• [EXERCISE]
The word "Fructose" marks the lines to copy; find all of them in the entries below.

##### DATA TO PROCESS #####

MEK3-MEK6 (Dual specificity mitogen-activated protein kinase kinase 6, MAP2K6, UniProt Q5E9X2)

Organism: Bos taurus
EC: 2.7.12.2

Regulation:
TGF-beta activated kinase 1/MAP3K7 binding protein 1 activates (+) MEK3-MEK6
MEK3-MEK6 activates (+) Mitogen-activated protein kinase 14

Function:
Dual specificity protein kinase which acts as an essential component of the MAP kinase signal transduction pathway. With MAP3K3/MKK3, catalyzes the concomitant phosphorylation of a threonine and a tyrosine residue in the MAP kinases p38 MAPK11, MAPK12, MAPK13 and MAPK14 and plays an important role in the regulation of cellular responses to cytokines and all kinds of stresses. Especially, MAP2K3/MKK3 and MAP2K6/MKK6 are both essential for the activation of MAPK11 and MAPK13 induced by environmental stress, whereas MAP2K6/MKK6 is the major MAPK11 activator in response to TNF. MAP2K6/MKK6 also phosphorylates and activates PAK6. The p38 MAP kinase signal transduction pathway leads to direct activation of transcription factors. Nuclear targets of p38 MAP kinase include the transcription factors ATF2 and ELK1. Within the p38 MAPK signal transduction pathway, MAP3K6/MKK6 mediates phosphorylation of STAT4 through MAPK14 activation, and is therefore required for STAT4 activation and STAT4-regulated gene expression in response to IL-12 stimulation. The pathway is also crucial for IL-6-induced SOCS3 expression and down-regulation of IL-6-mediated gene induction; and for IFNG-dependent gene transcription. Has a role in osteoclast differentiation through NF-kappa-B transactivation by TNFSF11, and in endochondral ossification and since SOX9 is another likely downstream target of the p38 MAPK pathway. MAP2K6/MKK6 mediates apoptotic cell death in thymocytes. Acts also as a regulator for melanocytes dendricity, through the modulation of Rho family GTPases (By similarity).
## Further reactions
* D-Ribose 5-phosphate => 5-Phospho-alpha-D-ribose 1-diphosphate. ATP + D-Ribose 5-phosphate <=> AMP + 5-Phospho-alpha-D-ribose 1-diphosphate (R01049, EC 2.7.6.1). Catalysed by ribose-phosphate pyrophosphokinase: Sthe_0814, Sthe_2214.
* Adenine => Hypoxanthine. Adenine + H2O <=> Hypoxanthine + Ammonia (R01244, EC 3.5.4.2). Catalysed by adenine deaminase: Sthe_1378.
* Hypoxanthine => IMP. IMP + Diphosphate <=> Hypoxanthine + 5-Phospho-alpha-D-ribose 1-diphosphate (R01132, EC 2.4.2.8). Catalysed by hypoxanthine phosphoribosyltransferase: Sthe_0776, Sthe_3161.
* Adenine <=> Deoxyadenosine. Deoxyadenosine + Orthophosphate <=> Adenine + 2-Deoxy-D-ribose 1-phosphate (R02557, EC 2.4.2.1). Catalysed by purine-nucleoside phosphorylase: Sthe_0955.
* dAMP <=> dADP. ATP + dAMP <=> ADP + dADP (R01547, EC 2.7.4.3). Catalysed by adenylate kinase: Sthe_1057.
* dAMP <=> Deoxyadenosine. dAMP + H2O <=> Deoxyadenosine + Orthophosphate (R02088, EC 3.1.3.5). Catalysed by 5'-nucleotidase: Sthe_3012.
* Deoxyinosine <=> Hypoxanthine. Deoxyinosine + Orthophosphate <=> Hypoxanthine + 2-Deoxy-D-ribose 1-phosphate (R02748, EC 2.4.2.1). Catalysed by purine-nucleoside phosphorylase: Sthe_0955.
* Adenosine <=> Adenine. Adenosine + Orthophosphate <=> Adenine + alpha-D-Ribose 1-phosphate (R01561, EC 2.4.2.1). Catalysed by purine-nucleoside phosphorylase: Sthe_0955; purine-nucleoside/S-methyl-5'-thioadenosine phosphorylase / adenosine deaminase: Sthe_1184.
* Xanthine => Xanthosine 5'-phosphate. Xanthosine 5'-phosphate + Diphosphate <=> Xanthine + 5-Phospho-alpha-D-ribose 1-diphosphate (R02142, EC 2.4.2.8). Catalysed by hypoxanthine phosphoribosyltransferase: Sthe_0776, Sthe_3161.
* Xanthosine 5'-phosphate => Xanthosine. Xanthosine 5'-phosphate + H2O <=> Xanthosine + Orthophosphate (R02719, EC 3.1.3.5). Catalysed by 5'-nucleotidase: Sthe_3012.
* Xanthosine <=> Xanthine. Xanthosine + Orthophosphate <=> Xanthine + alpha-D-Ribose 1-phosphate (R02297, EC 2.4.2.1). Catalysed by purine-nucleoside phosphorylase: Sthe_0955.
* Allantoate => (S)-Ureidoglycine. Allantoate + H2O <=> (S)-Ureidoglycine + Ammonia + CO2 (R02423, EC 3.5.3.9). Catalysed by allantoate deiminase: Sthe_0187.
* ADP => P1,P4-Bis(5'-adenosyl)tetraphosphate. ADP + ATP <=> Orthophosphate + P1,P4-Bis(5'-adenosyl)tetraphosphate (R00126, EC 2.7.7.53). Catalysed by ATP adenylyltransferase: Sthe_2742.
* Guanine => GMP. GMP + Diphosphate <=> Guanine + 5-Phospho-alpha-D-ribose 1-diphosphate (R01229, EC 2.4.2.8). Catalysed by hypoxanthine phosphoribosyltransferase: Sthe_0776, Sthe_3161.
* dGTP => dGMP. dGTP + H2O <=> dGMP + Diphosphate (R01855, EC 3.6.1.-). Catalysed by XTP/dITP diphosphohydrolase: Sthe_1297.
* dGMP <=> Deoxyguanosine. dGMP + H2O <=> Deoxyguanosine + Orthophosphate (R01968, EC 3.1.3.5). Catalysed by 5'-nucleotidase: Sthe_3012.
* dGMP <=> dGDP. ATP + dGMP <=> ADP + dGDP (R02090, EC 2.7.4.8). Catalysed by guanylate kinase: Sthe_0381.
* N6-Succino-2-amino-2'-deoxyadenylate => dZMP. N6-Succino-2-amino-2'-deoxyadenylate <=> dZMP + Fumarate (R12851, EC 4.3.2.2). Catalysed by adenylosuccinate lyase: Sthe_1293.
* dZMP => dZDP. dZMP + ATP <=> dZDP + ADP (R12852, EC 2.7.4.8). Catalysed by guanylate kinase: Sthe_0381.
* dZDP => dZTP. dZDP + ATP <=> dZTP + ADP (R12853, EC 2.7.4.6). Catalysed by nucleoside-diphosphate kinase: Sthe_2335.
* Deoxyguanosine <=> Guanine. Deoxyguanosine + Orthophosphate <=> Guanine + 2-Deoxy-D-ribose 1-phosphate (R01969, EC 2.4.2.1). Catalysed by purine-nucleoside phosphorylase: Sthe_0955.
* dGTP => Deoxyguanosine. dGTP + H2O <=> Deoxyguanosine + Triphosphate (R01856, EC 3.1.5.1). Catalysed by dGTPase: Sthe_0415.
* GTP => Guanosine 3'-diphosphate 5'-triphosphate. ATP + GTP <=> AMP + Guanosine 3'-diphosphate 5'-triphosphate (R00429, EC 2.7.6.5). Catalysed by GTP diphosphokinase / guanosine-3',5'-bis(diphosphate) 3'-diphosphatase: Sthe_0734.
* Guanosine 3',5'-bis(diphosphate) <=> GDP. Guanosine 3',5'-bis(diphosphate) + H2O <=> GDP + Diphosphate (R00336, EC 3.1.7.2). Catalysed by GTP diphosphokinase / guanosine-3',5'-bis(diphosphate) 3'-diphosphatase: Sthe_0734.
* ITP => IDP. ITP + H2O <=> IDP + Orthophosphate (R00719, EC 3.6.1.73). Catalysed by inosine/xanthosine triphosphatase: Sthe_3363.
* IDP <=> ITP. ATP + IDP <=> ADP + ITP (R00722, EC 2.7.4.6). Catalysed by nucleoside-diphosphate kinase: Sthe_2335.
* ITP => IMP. ITP + H2O <=> IMP + Diphosphate (R00720, EC 3.6.1.66). Catalysed by XTP/dITP diphosphohydrolase: Sthe_1297.
* ADP-ribose => D-Ribose 5-phosphate. ADP-ribose + H2O <=> AMP + D-Ribose 5-phosphate (R01054, EC 3.6.1.13, 3.6.1.-). Catalysed by ADP-ribose diphosphatase: Sthe_1370, Sthe_2915.
* XTP => Xanthosine 5'-phosphate. XTP + H2O <=> Xanthosine 5'-phosphate + Diphosphate (R02720, EC 3.6.1.66). Catalysed by XTP/dITP diphosphohydrolase: Sthe_1297.
* dIDP <=> dITP. ATP + dIDP <=> ADP + dITP (R03530, EC 2.7.4.6). Catalysed by nucleoside-diphosphate kinase: Sthe_2335.
* dITP => 2'-Deoxyinosine 5'-phosphate. dITP + H2O <=> 2'-Deoxyinosine 5'-phosphate + Diphosphate (R03531, EC 3.6.1.66). Catalysed by XTP/dITP diphosphohydrolase: Sthe_1297.
* Adenylyl sulfate => P1,P4-Bis(5'-adenosyl)tetraphosphate. Adenylyl sulfate + ATP <=> Sulfate + P1,P4-Bis(5'-adenosyl)tetraphosphate (R01618, EC 2.7.7.53). Catalysed by ATP adenylyltransferase: Sthe_2742.
Organism: Pseudomonas lini. Proteins placed by automatic annotation (unreviewed entries).

Sub-pathway: UDP-alpha-D-glucuronate from UDP-alpha-D-glucose
Step 1 of 1: UDP-glucose 6-dehydrogenase (EC 1.1.1.22). Genes: SAMN04490191_4870 (A0A0J6HG76), SAMN04490191_4119 (A0A0J6HM03), SAMN04490191_4916 (A0A0J6KBC5)
  UDP-alpha-D-glucose + 2 NAD(+) + H2O = UDP-alpha-D-glucuronate + 2 NADH + 3 H(+) [RHEA:23596]

Pathway: UDP-alpha-D-glucuronate biosynthesis (nucleotide-sugar biosynthesis) in Pseudomonas lini.
UDP-alpha-D-glucuronate biosynthesis in Dongia mobilis

Class: Nucleotide-sugar biosynthesis. Proteins placed by automatic annotation (unreviewed entries).

Sub-pathway: UDP-alpha-D-glucuronate from UDP-alpha-D-glucose
Step 1 of 1: UDP-glucose 6-dehydrogenase (EC 1.1.1.22). Genes: A8950_2454 (A0A4R6WLF4)
  UDP-alpha-D-glucose + 2 NAD(+) + H2O = UDP-alpha-D-glucuronate + 2 NADH + 3 H(+) [RHEA:23596]
UDP-alpha-D-glucuronate biosynthesis in Candidatus Avelusimicrobium gallicola

Class: Nucleotide-sugar biosynthesis. Proteins placed by automatic annotation (unreviewed entries).

Sub-pathway: UDP-alpha-D-glucuronate from UDP-alpha-D-glucose
Step 1 of 1: UDP-glucose 6-dehydrogenase (EC 1.1.1.22). Genes: B5F75_05225 (A0A1Y4DBR2)
  UDP-alpha-D-glucose + 2 NAD(+) + H2O = UDP-alpha-D-glucuronate + 2 NADH + 3 H(+) [RHEA:23596]
UDP-alpha-D-glucuronate biosynthesis in Methyloligella halotolerans

Class: Nucleotide-sugar biosynthesis. Proteins placed by automatic annotation (unreviewed entries).

Sub-pathway: UDP-alpha-D-glucuronate from UDP-alpha-D-glucose
Step 1 of 1: UDP-glucose 6-dehydrogenase (EC 1.1.1.22). Genes: A7A08_00520 (A0A1E2S2X7)
  UDP-alpha-D-glucose + 2 NAD(+) + H2O = UDP-alpha-D-glucuronate + 2 NADH + 3 H(+) [RHEA:23596]
Organism: Erwinia typographi. Proteins placed by automatic annotation (unreviewed entries).

Sub-pathway: UDP-alpha-D-glucuronate from UDP-alpha-D-glucose
Step 1 of 1: UDP-glucose 6-dehydrogenase (EC 1.1.1.22). Genes: NG99_01985 (A0A0A3Z9W8)
  UDP-alpha-D-glucose + 2 NAD(+) + H2O = UDP-alpha-D-glucuronate + 2 NADH + 3 H(+) [RHEA:23596]

Pathway: UDP-alpha-D-glucuronate biosynthesis (nucleotide-sugar biosynthesis) in Erwinia typographi.
UDP-alpha-D-glucuronate biosynthesis in Sphingomonas sanxanigenens DSM 19645 = NX02

Class: Nucleotide-sugar biosynthesis. Proteins placed by automatic annotation (unreviewed entries).

Sub-pathway: UDP-alpha-D-glucuronate from UDP-alpha-D-glucose
Step 1 of 1: UDP-glucose 6-dehydrogenase (EC 1.1.1.22). Genes: NX02_04625 (W0A856), NX02_04640 (W0AAH8)
  UDP-alpha-D-glucose + 2 NAD(+) + H2O = UDP-alpha-D-glucuronate + 2 NADH + 3 H(+) [RHEA:23596]
UDP-alpha-D-glucuronate biosynthesis in Achromobacter agilis

Class: Nucleotide-sugar biosynthesis. Proteins placed by automatic annotation (unreviewed entries).

Sub-pathway: UDP-alpha-D-glucuronate from UDP-alpha-D-glucose
Step 1 of 1: UDP-glucose 6-dehydrogenase (EC 1.1.1.22). Genes: rkpK (AGI3411_04191, A0A446CP15)
  UDP-alpha-D-glucose + 2 NAD(+) + H2O = UDP-alpha-D-glucuronate + 2 NADH + 3 H(+) [RHEA:23596]
UDP-alpha-D-glucuronate biosynthesis in Photorhabdus namnaonensis

Class: Nucleotide-sugar biosynthesis. Proteins placed by automatic annotation (unreviewed entries).

Sub-pathway: UDP-alpha-D-glucuronate from UDP-alpha-D-glucose
Step 1 of 1: UDP-glucose 6-dehydrogenase (EC 1.1.1.22). Genes: tuaD (Phpb_01637, A0A1B8YJN9)
  UDP-alpha-D-glucose + 2 NAD(+) + H2O = UDP-alpha-D-glucuronate + 2 NADH + 3 H(+) [RHEA:23596]
UDP-alpha-D-glucuronate biosynthesis in Trinickia caryophylli

Class: Nucleotide-sugar biosynthesis. Proteins placed by automatic annotation (unreviewed entries).

Sub-pathway: UDP-alpha-D-glucuronate from UDP-alpha-D-glucose
Step 1 of 1: UDP-glucose 6-dehydrogenase (EC 1.1.1.22). Genes: SAMN06295900_104121 (A0A1X7DW93), SAMN06295900_11097 (A0A1X7FNX1)
  UDP-alpha-D-glucose + 2 NAD(+) + H2O = UDP-alpha-D-glucuronate + 2 NADH + 3 H(+) [RHEA:23596]
Organism: Priestia megaterium NBRC 15308 = ATCC 14581. Proteins placed by automatic annotation (unreviewed entries).

Sub-pathway: UDP-alpha-D-glucuronate from UDP-alpha-D-glucose
Step 1 of 1: UDP-glucose 6-dehydrogenase (EC 1.1.1.22). Genes: BG04_3430 (A0A0B6AK39)
  UDP-alpha-D-glucose + 2 NAD(+) + H2O = UDP-alpha-D-glucuronate + 2 NADH + 3 H(+) [RHEA:23596]

Pathway: UDP-alpha-D-glucuronate biosynthesis (nucleotide-sugar biosynthesis) in Priestia megaterium NBRC 15308 = ATCC 14581.
[Further reactions]
Acyl-[acyl-carrier protein] + Malonyl-[acyl-carrier protein] => 3-Oxoacyl-[acyl-carrier protein]. Acyl-[acyl-carrier protein] + Malonyl-[acyl-carrier protein] <=> 3-Oxoacyl-[acyl-carrier protein] + CO2 + Acyl-carrier protein (R02768, EC 2.3.1.179). Catalysed by 3-oxoacyl-[acyl-carrier-protein] synthase II: MC1_06570.
3-Oxoacyl-[acyl-carrier protein] <=> (3R)-3-Hydroxyacyl-[acyl-carrier protein]. (3R)-3-Hydroxyacyl-[acyl-carrier protein] + NADP+ <=> 3-Oxoacyl-[acyl-carrier protein] + NADPH + H+ (R02767, EC 1.1.1.100). Catalysed by 3-oxoacyl-[acyl-carrier protein] reductase: fabG.
(3R)-3-Hydroxyacyl-[acyl-carrier protein] <=> trans-2,3-Dehydroacyl-[acyl-carrier protein]. (3R)-3-Hydroxyacyl-[acyl-carrier protein] <=> trans-2,3-Dehydroacyl-[acyl-carrier protein] + H2O (R10208, EC 4.2.1.59). Catalysed by 3-hydroxyacyl-[acyl-carrier-protein] dehydratase: fabZ.
trans-2,3-Dehydroacyl-[acyl-carrier protein] <=> Acyl-[acyl-carrier protein]. Acyl-[acyl-carrier protein] + NAD+ <=> trans-2,3-Dehydroacyl-[acyl-carrier protein] + NADH + H+ (R01403, EC 1.3.1.9). Catalysed by enoyl-[acyl-carrier protein] reductase I: MC1_02790.
trans-2,3-Dehydroacyl-[acyl-carrier protein] <=> Acyl-[acyl-carrier protein]. Acyl-[acyl-carrier protein] + NADP+ <=> trans-2,3-Dehydroacyl-[acyl-carrier protein] + NADPH + H+ (R01404, EC 1.3.1.10). Catalysed by enoyl-[acyl-carrier protein] reductase I: MC1_02790.
Hexadecanoyl-[acp] + Malonyl-[acyl-carrier protein] => 3-Oxostearoyl-[acp]. Hexadecanoyl-[acp] + Malonyl-[acyl-carrier protein] <=> 3-Oxostearoyl-[acp] + Acyl-carrier protein + CO2 (R07762, EC 2.3.1.179). Catalysed by 3-oxoacyl-[acyl-carrier-protein] synthase II: MC1_06570.
3-Oxostearoyl-[acp] <=> (3R)-3-Hydroxyoctadecanoyl-[acyl-carrier protein]. 3-Oxostearoyl-[acp] + NADPH + H+ <=> (3R)-3-Hydroxyoctadecanoyl-[acyl-carrier protein] + NADP+ (R07763, EC 1.1.1.100). Catalysed by 3-oxoacyl-[acyl-carrier protein] reductase: fabG.
(3R)-3-Hydroxyoctadecanoyl-[acyl-carrier protein] <=> (2E)-Octadecenoyl-[acp]. (3R)-3-Hydroxyoctadecanoyl-[acyl-carrier protein] <=> (2E)-Octadecenoyl-[acp] + H2O (R07764, EC 2.3.1.-, 4.2.1.-). Catalysed by 3-hydroxyacyl-[acyl-carrier-protein] dehydratase: fabZ.
(2E)-Octadecenoyl-[acp] <=> Octadecanoyl-[acyl-carrier protein]. (2E)-Octadecenoyl-[acp] + NADH + H+ <=> Octadecanoyl-[acyl-carrier protein] + NAD+ (R07765, EC 1.3.1.9). Catalysed by enoyl-[acyl-carrier protein] reductase I: MC1_02790.

[Other genes on the map]
acpP (MC1_06565): acyl carrier protein [K02078]

[Modules complete in this genome]
Fatty acid biosynthesis, elongation (M00083)
One subsystem of Gut microbiome atlas model msp_0365, a genome-scale metabolic model of unclassified Lachnospiraceae (metagenomic species pangenome msp_0365): 18 reactions.
The model file names no subsystems; reactions are grouped by the subsystem or pathway that their identifiers have in BiGG, VMH, KEGG or MetaCyc.

1. UDPglucose 4-epimerase, EC 5.1.3.2
   UDP-glucose <=> UDP-galactose  (cytosol)

2. UDP-D-galactopyranose furanomutase, EC 5.4.99.9
   UDP-galactose <=> UDP-D-galacto-1,4-furanose  (cytosol)

3. UDPglucose:alpha-D-galactose-1-phosphate uridylyltransferase, EC 2.7.7.12
   UDP-glucose + D-Galactose 1-phosphate <=> UDP-galactose + Glucose-1-phosphate  (cytosol)

4. Galactosylglycerol galactohydrolase, EC 3.2.1.22
   H2O + Galactosylglycerol => Glycerol + Galactose  (cytosol)

5. ATP:D-galactose 1-phosphotransferase, EC 2.7.1.6
   ATP + Galactose => ADP + D-Galactose 1-phosphate  (cytosol)

6. 1-alpha-D-Galactosyl-myo-inositol galactohydrolase, EC 3.2.1.22
   H2O + Galactinol => Galactose + L-Inositol  (cytosol)

7. Epimelibiose galactohydrolase, EC 3.2.1.22
   H2O + Epimelibiose => Galactose + D-Mannose  (cytosol)

8. Melibiitol galactohydrolase, EC 3.2.1.22
   H2O + Melibiitol => Galactose + Sorbitol  (cytosol)

9. D-Galactose 6-phosphate ketol-isomerase, EC 5.3.1.26
   6-Phospho-D-galactose <=> D-Tagatose 6-phosphate  (cytosol)

10. ATP:D-tagatose-6-phosphate 1-phosphotransferase, EC 2.7.1.11, 2.7.1.144, 2.7.1.145, 2.7.1.56
   ATP + D-Tagatose 6-phosphate => ADP + D-Tagatose 1,6-biphosphate  (cytosol)

11. ITP:D-Tagatose 6-phosphate 1-phosphotransferase, EC 2.7.1.11
   ITP + D-Tagatose 6-phosphate <=> IDP + D-Tagatose 1,6-biphosphate  (cytosol)

12. CTP:D-Tagatose 6-phosphate 1-phosphotransferase, EC 2.7.1.11
   CTP + D-Tagatose 6-phosphate => CDP + D-Tagatose 1,6-biphosphate  (cytosol)

13. UTP:D-Tagatose 6-phosphate 1-phosphotransferase, EC 2.7.1.11
   UTP + D-Tagatose 6-phosphate => UDP + D-Tagatose 1,6-biphosphate  (cytosol)

14. a-galactosidase (stachyose), EC 3.2.1.22
   H2O + Stachyose => Galactose + Melitose  (cytosol)

15. Raffinose galactohydrolase, EC 3.2.1.22
   H2O + Melitose => Sucrose + Galactose  (cytosol)

16. alpha-D-Glucoside glucohydrolase, EC 3.2.1.20, 3.2.1.26, 3.2.1.48
   H2O + Sucrose => D-Glucose + D-Fructose  (cytosol)

17. rxn03838, EC 3.2.1.22
   H2O + Manninotriose => Galactose + Melibiose  (cytosol)

18. alpha-D-Glucoside glucohydrolase, EC 3.2.1.20, 3.2.1.22
   H2O + Melibiose => D-Glucose + Galactose  (cytosol)

Subsystem: Galactose metabolism
AGORA2 Brevibacillus agri BAB 2500: Fructose and mannose metabolism
Organism: Brevibacillus agri BAB 2500
12 reactions and 16 genes.

1. mannitol-1-phosphate 5-dehydrogenase (M1PD), EC 1.1.1.17
   D-Mannitol 1-phosphate + Nicotinamide adenine dinucleotide <-> D-Fructose 6-phosphate + proton + Nicotinamide adenine dinucleotide - reduced  (cytosol)
   Genes: ((g.25856.CDS.887)) or ((g.25856.CDS.887))

2. Mannose-6-Phosphate Isomerase (MAN6PI), EC 5.3.1.8
   D-Mannose 6-phosphate <-> D-Fructose 6-phosphate  (cytosol)
   Genes: g.25856.CDS.4774 or g.25856.CDS.2153 or g.25856.CDS.3751

3. UTP:D-Fructose-6-Phosphate 1-Phosphotransferase (r0191)
   D-Fructose 6-phosphate + UTP -> D-Fructose 1,6-bisphosphate + proton + UDP  (cytosol)
   Genes: g.25856.CDS.479 or g.25856.CDS.20

4. mannose-1-phosphate guanylyltransferase (MAN1PT), EC 2.7.7.13
   GTP + proton + D-Mannose 1-phosphate -> GDP-alpha-D-mannose(2-) + Diphosphate  (cytosol)
   Genes: ((g.25856.CDS.3957)) or ((g.25856.CDS.3957))

5. GDP-D-Mannose Dehydratase (GMAND), EC 4.2.1.47
   GDP-alpha-D-mannose(2-) -> GDP-4-dehydro-6-deoxy-alpha-D-mannose(2-) + Water  (cytosol)
   Genes: g.25856.CDS.3850

6. Mannose-1-Phosphate Guanylyltransferase (GDP) (MAN1PT2), EC 2.7.7.22
   GDP + proton + D-Mannose 1-phosphate -> GDP-alpha-D-mannose(2-) + hydrogenphosphate  (cytosol)
   Genes: ((g.25856.CDS.3955)) or ((g.25856.CDS.3955))

7. Phosphomannomutase (PMANM), EC 5.4.2.8
   D-Mannose 1-phosphate <-> D-Mannose 6-phosphate  (cytosol)
   Genes: g.25856.CDS.3957 or g.25856.CDS.3154

8. xylose isomerase (XYLI2), EC 5.3.1.5
   D-glucose <-> D-Fructose  (cytosol)
   Genes: g.25856.CDS.1137

9. Hexokinase (D-Fructose:ATP) (HEX7), EC 2.7.1.1, 2.7.1.4
   ATP + D-Fructose -> ADP + D-Fructose 6-phosphate + proton  (cytosol)
   Genes: g.25856.CDS.3640

10. Ketohexokinase (KHK), EC 2.7.1.3
   ATP + D-Fructose -> ADP + D-Fructose 1-phosphate + proton  (cytosol)
   Genes: g.25856.CDS.3678

11. D-Fructose 1-Phosphate D-Glyceraldehyde-3-Phosphate-Lyase (FBA2), EC 4.1.2.13
   D-Fructose 1-phosphate <-> Dihydroxyacetone phosphate + D-Glyceraldehyde  (cytosol)
   Genes: g.25856.CDS.664 or g.25856.CDS.234

12. Triokinase (TRIOK), EC 2.7.1.28
   ATP + D-Glyceraldehyde -> ADP + Glyceraldehyde 3-phosphate + proton  (cytosol)
   Genes: g.25856.CDS.3236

#####

• [PROBLEM SOLUTION]
   H2O + Sucrose => D-Glucose + D-Fructose  (cytosol)
AGORA2 Brevibacillus agri BAB 2500: Fructose and mannose metabolism
   D-Mannitol 1-phosphate + Nicotinamide adenine dinucleotide <-> D-Fructose 6-phosphate + proton + Nicotinamide adenine dinucleotide - reduced  (cytosol)
   D-Mannose 6-phosphate <-> D-Fructose 6-phosphate  (cytosol)
3. UTP:D-Fructose-6-Phosphate 1-Phosphotransferase (r0191)
   D-Fructose 6-phosphate + UTP -> D-Fructose 1,6-bisphosphate + proton + UDP  (cytosol)
   D-glucose <-> D-Fructose  (cytosol)
9. Hexokinase (D-Fructose:ATP) (HEX7), EC 2.7.1.1, 2.7.1.4
   ATP + D-Fructose -> ADP + D-Fructose 6-phosphate + proton  (cytosol)
   ATP + D-Fructose -> ADP + D-Fructose 1-phosphate + proton  (cytosol)
11. D-Fructose 1-Phosphate D-Glyceraldehyde-3-Phosphate-Lyase (FBA2), EC 4.1.2.13
   D-Fructose 1-phosphate <-> Dihydroxyacetone phosphate + D-Glyceraldehyde  (cytosol)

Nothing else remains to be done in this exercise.